I did not expect that the most surprising – and in many ways, one of the most interesting - vehicles at the Tokyo motor show would be an 89-year-old British truck. 

Taking pride of place on the Isuzu stand was a rather magnificent 1924 Wolseley CP 1.5-tonne truck. This remarkably elegant wood and brass creation (I couldn’t find out if it was the original, but it had certainly been beautifully rebuilt) was described as being the first truck built in Japan. 

The Wolseley was built under licence by Ishikawajima Shipbuilding and Engineering Co (the predecessor of Isuzu Motors Ltd) and managed to just develop 25bhp from its 3.0-litre petrol engine. I don’t imagine that its four-speed manual ‘box was particularly easy to manipulate, either.

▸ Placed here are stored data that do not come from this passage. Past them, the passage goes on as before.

# mitochondrial ATP-gated potassium channel activity

Organism: Macaca mulatta
Source: Gene Ontology annotations
Aspect: molecular function
Evidence codes: IEA electronic annotation

Enables the ATP-dependent diffusion of a potassium ion across the mitochondrial inner membrane.

Genes annotated directly (1):
- CCDC51 (coiled-coil domain containing 51): enables, IEA

Identifier: GO:0062156
Synonyms: mitochondrial potassium channel activity; mitoK-ATP activity
Parent terms: is a potassium channel activity; is a ATP-gated ion channel activity; is a ligand-gated monoatomic cation channel activity
PASK, CASP10, C9orf43, TMEM120B, PPIL2, ZWILCH, BMP5, NOP58, PLPBP, HMCES, B3GLCT, TCAF1, FNBP1, STARD5, PPA2, CEP120, PRKCI, TSPAN31, PRAF2, GNE, PSENEN, GRWD1, NEU2, LBP, GNAT2,
UBIAD1, UACA, UGGT2, POLM, MFAP3L, RPN2, SH2B2, PPP6R2, SYT12, OR1D2, MRC1, ERLIN2, MOGAT1, CDH24, PACRGL, FAM110B, NAALAD2, DNTTIP1, GDA, DMXL1, CLIC3, UBE2J1, HEATR1, TEF, H1-5,
PIANP, SYNPO2L, ZFYVE1, MTFR1, GRB7, HELLS, MRPS15, NIPA1, SLC44A1, IKBKE, PRIM1, MRPS27, ZNF700, SNTB2, GATC, SPINK8, SLC4A8, STPG4, B3GALT5-AS1, KTI12, RYR1, ABCG1, TOB2, MARK1, TMEM135,
PRKACB, PRCD, CYBRD1, C5orf63, NIPAL3, AKAP7, SEMA7A, VDAC3, RPLP1, TOMM34, MON1A, SLC17A5, NECTIN3, ARMC7, DNAAF2, MBTPS1, RPGRIP1, GALC, MAS1, EDDM3A, FMO3, ARHGEF2, CHERP, LSM3, MT1X,
FBXO25, LFNG, SCNN1G, STK25, LPAR3, FMO4, EVX2, UBA3, WDR41, DOCK3, TAF2, GMIP, SNED1, SPRY2, NOC2L, NAPA, MEPCE, AFAP1L2, EIF2B3, EMILIN3, OVGP1, RHBDL1, FAM124A, KRT38, NPM3,
ITIH3, EFCAB12, OCEL1, CASQ2, CDK19, PGK2, PEX1, ALKBH7, IRS2, AGO4, KLF11, TSLP, ZG16B, MARCKSL1, TRABD, MPP3, INHA, POPDC2, PCNX3, AGAP2, PEDS1, SURF4, BGLAP, DEPDC7, FAM167A-AS1,
SLC25A36, ATP6AP1L, UXS1, CFAP57, LY6G5B, ATP11C, MT1M, ECSIT, C19orf25, RPUSD3, CSTF2T, RHOG, ST6GAL1, ENDOV, SLC31A1, LOH12CR2, DHX30, HAUS8, GFM2, IRX1, EIF1, SPDEF, ZNF780A, KLF13, CDKL5,
SLC35G1, PDE1C, DCTN6, PER3, POU2AF2, GCC2, BTG2, H2AC14, TRIAP1, DKFZP666M039, CD226, GSTT2B, SLC41A1, CDH19, COIL, NECAB1, MGAT3, ELOA, TNFSF8, ZRANB3, SMG7, CTNNA3, MGST1, INSR, ANKRD10,
SARAF, EEF1A1, DLX6, CEACAM7, C1QBP, CHST10, TCF3, SNRPD3, ACAA1, CYP2A7, ABHD16B, CFAP95, B3GALT6, EXD2, ABHD5, PPP2R3B, ZMIZ2, ST7, TSC22D3, EIF2S1, RTKN2, NFAM1, OPALIN, POLR2D, NEUROG3,
CEACAM1, GORASP1, WDR88, SFTPC, ADD3, CIAPIN1, CYTL1, ACOT4, CRYBB3, SLC16A14, SPRYD3, RFTN1, CARD14, RNPEPL1, KAT2B, DMAC1, RAB5C, RAB14, SHKBP1, LOC151174, NIBAN2, OR2D3, TFEC, HACD3, MYLK,
PLGLB1, SLC16A2, SESN2, CEP128, SEPHS2, TRAPPC14, ABHD18, RGS2, WARS1, GASK1B, PTGES2, CLEC2D, FCGR3B, ARMC5, MT1F, THRB, PDZD2, LRRN4, RASL11A, AFAP1L1, ZSWIM3, CDC42BPG, TSPAN8, VAMP3, FAM193B,
SLC2A14, CELSR1, HMGB1, ENKD1, MAGEA4, SLPI, SZRD1, DUSP9, C12orf60, FADS3, NSMF, HAVCR2, GRAMD1A, SLC13A1, PLA2G15, AADACL4, TBC1D5, MCF2L2, PROCR, FLT3, GNG11, CXCL16, EML5, PCDH12, PRR5L,
PARN, ACVR2B, AKR1C8, KRT1, CPEB1, MATCAP1, KBTBD11, SPATA19, CHID1, LIAS, ANXA3, DHX34, PSMD9, ANKRD39, SNX13, CFAP141, CAPN13, NOVA1, CWH43, PRMT9, PRMT2, DEFB125, AKAP8L, SLC19A1, TAF9B,
AFTPH, ING5, AKT2, CLDN7, EGR4, C11orf24, RIPOR2, ZNRF1, MLF1, ECH1, PTCHD3, BARD1, TMEM51, RAB6B, RDH14, USP11, TPSD1, TEDC1, CALR, PHF23, CTAGE8, NPEPL1, SDC1, OPA3, CHRNA4,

But the CP truck project nearly didn’t happen. In 1918, Ishikawajima struck a deal with Wolseley, which saw it building the big, elegant, A9 under licence until 1922, the first passenger car made in Japan. In 1923, the company was in the middle of finalising production of the CP truck when the Great Canto earthquake struck on 1 September. 

Still the deadliest earthquake in Japan’s recorded history, with over 100,000 people thought to have died, it completely devastated the wider Tokyo area, partly because of firestorms. 

According to Isuzu, most of the tooling and blueprints for the CP were destroyed and the Fukagawa factory badly damaged. But the Japanese government was so keen to establish a domestic car industry that the CP production line was cobbled together by 1924 and the first example was produced. The tie-up with Wolseley was wound up in 1927, when Ishikawajima started building its own vehicles.

It is amazing how the British car industry, for all its faults, managed to seed an awful lot of the world’s car industry. The first car wearing the Datsun badge was entirely inspired by the Austin 7 and the company’s first post-war cars were Austins built under licence.

BMW got into car making by buying up a small German company and the rights to build the Austin 7 under licence. Hyundai Motor Company’s first homegrown car, the Pony, was developed by the ex-boss of Austin-Morris and a team of British engineers; the car had more than a flavour of the Marina about it. 

Indeed, bits of that expansion of the Brit car industry are also still scattered around the globe For example, truck and bus maker Leyland had an Indian outpost that survives (and thrives) as Ashok Leyland, a company that has just launched its own MPV. (Ironically, based on a Nissan). Commercial builder BMC in Turkey is a left over of the old British Motor Corporation empire.